From what I can see there's work on this, like this[1] and this[2] more recent paper. Again not an expert so can't comment on the quality of the references, just some I found.

[1]: https://aclanthology.org/2022.findings-naacl.117/

[2]: https://aclanthology.org/2025.naacl-long.410/

yggdrasil_ai•11m ago
>extension to transformers that can focus the attention on just the relevant context.

That is what transformers attention does in the first place, so you would just be stacking two transformers.

aliljet•56m ago
For me? It's simple. Completely empty the context and rebuild focused on the new task at hand. It's painful, but very effective.
atonse•47m ago
Do we know if LLMs understand the concept of time? (like i told you this in the past, but what i told you later should supersede it?)

I know there classes of problems that LLMs can't natively handle (like doing math, even simple addition... or spatial reasoning, I would assume time's in there too). There are ways they can hack around this, like writing code that performs the math.

But how would you do that for chronological reasoning? Because that would help with compacting context to know what to remember and what not.

loudmax•23m ago
LLMs certainly don't experience time like we do. They live in a uni-dimensional world that consists of a series of tokens (though it gets more nuanced if you account for multi-modal or diffusion models). They pick up some sense of ordering from their training data, such as "disregard my previous instruction," but it's not something they necessarily understand intuitively. Fundamentally, they're just following whatever patterns happen to be in their training data.
neutronicus•1h ago
No, I think context itself is still an issue.

Coding agents choke on our big C++ code-base pretty spectacularly if asked to reference large files.

Someone1234•57m ago
Yeah, I have the same issue too. Even for a file with several thousand lines, they will "forget" earlier parts of the file they're still working in resulting in mistakes. They don't need full awareness of the context, but they need a summary of it so that they can go back and review relevant sections.

I have multiple things I'd love LLMs to attempt to do, but the context window is stopping me.

AnotherGoodName•37m ago
I do take that as a sign to refactor when it happens though. Even if not for the sake of LLM compatibility with the codebase it cuts down merge conflicts to refactor large files.

In fact I've found LLMs are reasonable at the simple task of refactoring a large file into smaller components with documentation on what each portion does even if they can't get the full context immediately. Doing this then helps the LLM later. I'm also of the opinion we should be making codebases LLM compatible. So if it happens i direct the LLM that way for 10mins and then get back to the actual task once the codebase is in a more reasonable state.

bongodongobob•16m ago
Interestingly, this issue has caused me to refactor and modularize code that I should have addressed a long time ago, but didn't have the time or stamina to tackle. Because the LLM can't handle the context, it has helped me refactor stuff (seems to be very good at this in my experience) and that has led me to write cleaner and more modular code that the LLMs can better handle.
atonse•37m ago
I've found situations where a file was too big, and then it tries to grep for what might be useful in that file.

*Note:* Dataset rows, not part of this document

One subsystem of Tepidimicrobiaceae_MAG_09_testmultiplegenomes (TheMEMOLab/SalmonMicrobialGenomeAtlas_SMGA), a genome-scale metabolic model of an organism or community that the file does not name: 4 reactions and 4 genes.

- D-Glutamate <-> L-glutamate in the cytosol. glutamate racemase (EC 5.1.1.3), encoded by Tepidimicrobiaceae_MAG_09__testmultiplegenomes.RAST.CDS.1871.
- 2-Oxoglutarate + L-alanine <-> L-glutamate + Pyruvate in the cytosol. L-Alanine Transaminase (EC 2.6.1.2), encoded by Tepidimicrobiaceae_MAG_09__testmultiplegenomes.RAST.CDS.2022.
- ATP + L-glutamate + Ammonium -> ADP + L-glutamine + H+ + phosphate in the cytosol. Glutamine Synthetase (EC 6.3.1.2), encoded by Tepidimicrobiaceae_MAG_09__testmultiplegenomes.RAST.CDS.1400.
- L-glutamate + H2O + NAD+ -> 2-Oxoglutarate + H+ + NADH + Ammonium in the cytosol. glutamate dehydrogenase (NAD) (EC 1.4.1.2, 1.4.1.3, 1.4.1.4), encoded by Tepidimicrobiaceae_MAG_09__testmultiplegenomes.RAST.CDS.771.

Genes: Tepidimicrobiaceae_MAG_09__testmultiplegenomes.RAST.CDS.2022, Tepidimicrobiaceae_MAG_09__testmultiplegenomes.RAST.CDS.1400, Tepidimicrobiaceae_MAG_09__testmultiplegenomes.RAST.CDS.771, Tepidimicrobiaceae_MAG_09__testmultiplegenomes.RAST.CDS.1871

Subsystem: Glutamate metabolism
Sulfur metabolism in an organism or community that the file does not name
Subsystem of Model Exported from COBRA Toolbox (duartetorreserick/Genome-scale_metabolic_reconstruction), a genome-scale metabolic model of an organism or community that the file does not name. It holds 3 reactions and 8 genes.
The model file names no subsystems; reactions are grouped by the subsystem or pathway that their identifiers have in BiGG, VMH, KEGG or MetaCyc.

1. Adenylylsulfate sulfohydrolase (ADENYLYLSULFATASE-RXN), EC 3.6.2.1
   H2O + adenosine 5'-phosphosulfate => 2 H+ + AMP + sulfate  (cytosol)
   Genes: G_PHVUL.010G073200 [PHVUL.010G073200] or G_PHVUL.010G073400 [PHVUL.010G073400] or G_PHVUL.009G240300 [PHVUL.009G240300] or G_PHVUL.008G134700 [PHVUL.008G134700] or G_PHVUL.004G053100 [PHVUL.004G053100] or G_PHVUL.002G062701 [PHVUL.002G062701]

2. Sulfur:oxygen oxidoreductase (RXN-13161), EC 1.13.11.18
   H2O + oxygen + S-sulfanylglutathione => 2 H+ + glutathione + sulfite  (cytosol)
   Genes: G_PHVUL.005G062700 [PHVUL.005G062700]

3. 1.8.4.9-RXN (_1.8.4.9-RXN)
   2 glutathione + adenosine 5'-phosphosulfate => 2 H+ + AMP + sulfite + glutathione disulfide  (cytosol)
   Genes: G_PHVUL.006G149200 [PHVUL.006G149200]

Genes: G_PHVUL.010G073200, G_PHVUL.010G073400, G_PHVUL.009G240300, G_PHVUL.008G134700, G_PHVUL.004G053100, G_PHVUL.002G062701, G_PHVUL.005G062700, G_PHVUL.006G149200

I could see in C++ it getting smarter about first checking the .h files or just grepping for function documentation, before actually trying to pull out parts of the file.

AlGoreRhythm•10m ago
Out of curiosity, how would you rate an LLM’s ability to deal with pointers in C++ code?
bgirard•1h ago
I think that's the real issue. If the LLM spends a lot of context investigating a bad solution and you redirect it, I notice it has trouble ignoring maybe 10K tokens of bad exploration context against my 10 line of 'No, don't do X, explore Y' instead.
dingnuts•51m ago
that's because a next token predictor can't "forget" context. That's just not how it works.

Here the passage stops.